> **Exercise prompt**:
Set down the line containing "4 reactions in" and every line that follows it in the listing below, exactly as written and with nothing added.

> **Records supplied**:
--- --- ---

MetaCyc pathway: tetrachloroethene degradation

4 reactions in ModelSEED biochemistry, ordered through shared intermediates.

1. rxn27278 | TCEREDCHLOR-RXN.c | TCE + Donor-H2 <=> H+ + Cl- + cis-1,2-Dichloroethene + Acceptor | EC 1.21.99.5, 1.21.99.M1, 1.97.1.-
2. rxn17374 | tetrachloroethene reductive dehalogenase | H+ + Cl- + TCE + Acceptor <=> PCE + Donor-H2 | EC 1.97.1.8
3. rxn19450 | DCEREDCHLOR-RXN.c | cis-1,2-Dichloroethene + Donor-H2 <=> H+ + Cl- + Chloroethylene + Acceptor | EC 1.97.1.-
4. rxn27439 | vinyl chloride reductive dehalogenase | Chloroethylene + Donor-H2 <=> H+ + Cl- + Ethylene + Acceptor | EC 1.21.99.M2, 1.97.1.-

Classes: Chlorinated Compound Degradation; Degradation/Utilization/Assimilation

--- --- ---

> **Solution**:
4 reactions in ModelSEED biochemistry, ordered through shared intermediates.

1. rxn27278 | TCEREDCHLOR-RXN.c | TCE + Donor-H2 <=> H+ + Cl- + cis-1,2-Dichloroethene + Acceptor | EC 1.21.99.5, 1.21.99.M1, 1.97.1.-
2. rxn17374 | tetrachloroethene reductive dehalogenase | H+ + Cl- + TCE + Acceptor <=> PCE + Donor-H2 | EC 1.97.1.8
3. rxn19450 | DCEREDCHLOR-RXN.c | cis-1,2-Dichloroethene + Donor-H2 <=> H+ + Cl- + Chloroethylene + Acceptor | EC 1.97.1.-
4. rxn27439 | vinyl chloride reductive dehalogenase | Chloroethylene + Donor-H2 <=> H+ + Cl- + Ethylene + Acceptor | EC 1.21.99.M2, 1.97.1.-

Classes: Chlorinated Compound Degradation; Degradation/Utilization/Assimilation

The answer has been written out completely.